▶ Task description
From the data underneath, reproduce exactly the stretch that begins at the line with "MNXR194070: reaction in" and ends after the line with "- ent-kaur-16-en-19-oate (MNXM728350;".

▶ Given data
###

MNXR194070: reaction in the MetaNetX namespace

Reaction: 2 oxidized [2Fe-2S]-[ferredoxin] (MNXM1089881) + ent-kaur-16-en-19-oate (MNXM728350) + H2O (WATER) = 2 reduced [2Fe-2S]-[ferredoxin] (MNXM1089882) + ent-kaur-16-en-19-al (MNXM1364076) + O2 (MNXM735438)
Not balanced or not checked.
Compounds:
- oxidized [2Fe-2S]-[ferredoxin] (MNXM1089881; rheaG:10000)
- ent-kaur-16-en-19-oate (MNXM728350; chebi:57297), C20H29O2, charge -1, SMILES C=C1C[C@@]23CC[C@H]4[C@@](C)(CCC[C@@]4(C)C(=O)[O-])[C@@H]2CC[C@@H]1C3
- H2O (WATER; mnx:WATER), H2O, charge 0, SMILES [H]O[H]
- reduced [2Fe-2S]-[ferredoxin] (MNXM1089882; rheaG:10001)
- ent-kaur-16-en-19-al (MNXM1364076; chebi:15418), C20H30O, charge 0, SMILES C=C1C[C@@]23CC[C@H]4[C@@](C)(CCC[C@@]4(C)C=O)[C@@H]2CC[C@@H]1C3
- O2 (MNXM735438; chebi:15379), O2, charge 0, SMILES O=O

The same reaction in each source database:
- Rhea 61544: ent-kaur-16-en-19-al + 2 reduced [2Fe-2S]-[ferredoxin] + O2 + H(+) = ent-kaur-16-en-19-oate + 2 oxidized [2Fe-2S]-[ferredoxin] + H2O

###

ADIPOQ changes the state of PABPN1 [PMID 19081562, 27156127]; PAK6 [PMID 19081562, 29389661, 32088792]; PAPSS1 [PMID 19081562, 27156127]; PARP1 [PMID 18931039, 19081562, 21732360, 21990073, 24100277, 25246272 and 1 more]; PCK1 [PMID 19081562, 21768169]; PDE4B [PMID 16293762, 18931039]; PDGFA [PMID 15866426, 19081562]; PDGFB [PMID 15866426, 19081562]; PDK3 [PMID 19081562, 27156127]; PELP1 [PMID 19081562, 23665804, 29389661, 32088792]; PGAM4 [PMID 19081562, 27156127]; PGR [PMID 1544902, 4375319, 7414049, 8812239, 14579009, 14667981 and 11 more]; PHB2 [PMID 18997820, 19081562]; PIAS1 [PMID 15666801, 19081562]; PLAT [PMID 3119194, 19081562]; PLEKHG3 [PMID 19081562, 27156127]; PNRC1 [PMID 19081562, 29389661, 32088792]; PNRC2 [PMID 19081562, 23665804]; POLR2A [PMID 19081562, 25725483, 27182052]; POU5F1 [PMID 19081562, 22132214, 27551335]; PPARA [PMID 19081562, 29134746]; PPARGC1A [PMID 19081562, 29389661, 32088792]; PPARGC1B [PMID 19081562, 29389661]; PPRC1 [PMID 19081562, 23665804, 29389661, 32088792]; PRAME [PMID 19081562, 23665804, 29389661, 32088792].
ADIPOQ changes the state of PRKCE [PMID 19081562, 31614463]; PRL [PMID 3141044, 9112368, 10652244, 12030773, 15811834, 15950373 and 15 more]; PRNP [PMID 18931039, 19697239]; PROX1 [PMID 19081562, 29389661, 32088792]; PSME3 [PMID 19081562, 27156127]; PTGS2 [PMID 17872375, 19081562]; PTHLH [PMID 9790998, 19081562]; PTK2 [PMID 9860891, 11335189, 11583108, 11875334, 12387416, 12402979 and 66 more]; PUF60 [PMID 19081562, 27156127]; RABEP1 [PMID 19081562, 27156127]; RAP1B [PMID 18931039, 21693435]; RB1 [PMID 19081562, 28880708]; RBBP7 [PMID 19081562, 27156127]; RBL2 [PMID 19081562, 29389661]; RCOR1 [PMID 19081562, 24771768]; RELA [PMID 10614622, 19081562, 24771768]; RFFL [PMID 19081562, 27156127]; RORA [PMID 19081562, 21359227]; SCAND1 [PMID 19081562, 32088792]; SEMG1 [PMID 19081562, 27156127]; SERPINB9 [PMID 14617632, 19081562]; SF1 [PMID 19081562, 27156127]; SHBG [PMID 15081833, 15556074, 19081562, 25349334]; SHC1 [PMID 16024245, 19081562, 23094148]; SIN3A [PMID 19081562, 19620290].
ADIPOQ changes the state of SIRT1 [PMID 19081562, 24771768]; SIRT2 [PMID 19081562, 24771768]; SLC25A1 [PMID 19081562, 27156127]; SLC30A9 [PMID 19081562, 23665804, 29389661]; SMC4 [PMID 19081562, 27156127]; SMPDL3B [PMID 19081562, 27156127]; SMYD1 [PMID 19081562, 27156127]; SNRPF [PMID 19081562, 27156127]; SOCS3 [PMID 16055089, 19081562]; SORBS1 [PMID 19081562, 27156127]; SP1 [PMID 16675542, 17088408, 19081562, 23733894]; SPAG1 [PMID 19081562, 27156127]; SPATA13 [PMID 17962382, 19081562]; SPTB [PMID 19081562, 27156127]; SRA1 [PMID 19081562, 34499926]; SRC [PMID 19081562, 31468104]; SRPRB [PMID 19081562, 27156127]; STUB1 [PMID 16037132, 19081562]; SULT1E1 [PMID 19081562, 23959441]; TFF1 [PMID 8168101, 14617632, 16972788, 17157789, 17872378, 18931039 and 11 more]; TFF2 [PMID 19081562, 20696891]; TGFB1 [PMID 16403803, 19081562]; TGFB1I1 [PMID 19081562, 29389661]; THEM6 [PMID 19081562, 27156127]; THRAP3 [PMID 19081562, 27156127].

###

▶ Solution
MNXR194070: reaction in the MetaNetX namespace

Reaction: 2 oxidized [2Fe-2S]-[ferredoxin] (MNXM1089881) + ent-kaur-16-en-19-oate (MNXM728350) + H2O (WATER) = 2 reduced [2Fe-2S]-[ferredoxin] (MNXM1089882) + ent-kaur-16-en-19-al (MNXM1364076) + O2 (MNXM735438)
Not balanced or not checked.
Compounds:
- oxidized [2Fe-2S]-[ferredoxin] (MNXM1089881; rheaG:10000)
- ent-kaur-16-en-19-oate (MNXM728350; chebi:57297), C20H29O2, charge -1, SMILES C=C1C[C@@]23CC[C@H]4[C@@](C)(CCC[C@@]4(C)C(=O)[O-])[C@@H]2CC[C@@H]1C3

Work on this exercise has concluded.